_Dataset extract_
====
L-valine degradation in Corynebacterium lactis RW2-5

Class: Amino-acid degradation. Proteins placed by automatic annotation (unreviewed entries).

Member: 3-hydroxyisobutyrate dehydrogenase (EC 1.1.1.31). Genes: CLAC_11400 (A0A0K2H2B6)
  3-hydroxy-2-methylpropanoate + NAD(+) = 2-methyl-3-oxopropanoate + NADH + H(+) [RHEA:17681]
====
Which lines of the listing include the string "degradation"? Pull them out.

_Exercise response_
L-valine degradation in Corynebacterium lactis RW2-5
Class: Amino-acid degradation. Proteins placed by automatic annotation (unreviewed entries).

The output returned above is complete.